superpathway of chorismate metabolism in Lactiplantibacillus plantarum
Subsystem of Lactobacillus plantarum strain MHO2.9 (Tjmoutinho/Lactobacillus), a genome-scale metabolic model of Lactiplantibacillus plantarum. It holds 3 reactions and 3 genes.
The model file names no subsystems; reactions are grouped by the subsystem or pathway that their identifiers have in BiGG, VMH, KEGG or MetaCyc.

1. GTP 7,8-8,9-dihydrolase (rxn00299_c), EC 3.5.4.16
   H2O + GTP -> Formate + H+ + 7,8-Dihydroneopterin 3'-triphosphate  (cytosol)
   Genes: 1590_._338_._peg_._3253 or (1590_._338_._peg_._2392 or 1590_._338_._peg_._428)

2. 1,4-dihydroxy-2-naphthoate octaprenyltransferase (rxn08333_c), EC 2.5.1.74
   1-4-Dihydroxy-2-naphthoate + Farnesylfarnesylgeraniol -> CO2 + PPi + 2-Demethylmenaquinol 8  (cytosol)

3. S-adenosylmethione:2-demthylmenaquinole methyltransferase (menaquinone 8) (rxn08130_c), EC 2.1.1.163
   S-Adenosyl-L-methionine + 2-Demethylmenaquinol 8 -> S-Adenosyl-homocysteine + H+ + Menaquinol 8  (cytosol)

## Exercise instructions
Your answer must be the complete listing, repeated exactly.

## Answer area
superpathway of chorismate metabolism in Lactiplantibacillus plantarum
Subsystem of Lactobacillus plantarum strain MHO2.9 (Tjmoutinho/Lactobacillus), a genome-scale metabolic model of Lactiplantibacillus plantarum. It holds 3 reactions and 3 genes.
The model file names no subsystems; reactions are grouped by the subsystem or pathway that their identifiers have in BiGG, VMH, KEGG or MetaCyc.

1. GTP 7,8-8,9-dihydrolase (rxn00299_c), EC 3.5.4.16
   H2O + GTP -> Formate + H+ + 7,8-Dihydroneopterin 3'-triphosphate  (cytosol)
   Genes: 1590_._338_._peg_._3253 or (1590_._338_._peg_._2392 or 1590_._338_._peg_._428)

2. 1,4-dihydroxy-2-naphthoate octaprenyltransferase (rxn08333_c), EC 2.5.1.74
   1-4-Dihydroxy-2-naphthoate + Farnesylfarnesylgeraniol -> CO2 + PPi + 2-Demethylmenaquinol 8  (cytosol)

3. S-adenosylmethione:2-demthylmenaquinole methyltransferase (menaquinone 8) (rxn08130_c), EC 2.1.1.163
   S-Adenosyl-L-methionine + 2-Demethylmenaquinol 8 -> S-Adenosyl-homocysteine + H+ + Menaquinol 8  (cytosol)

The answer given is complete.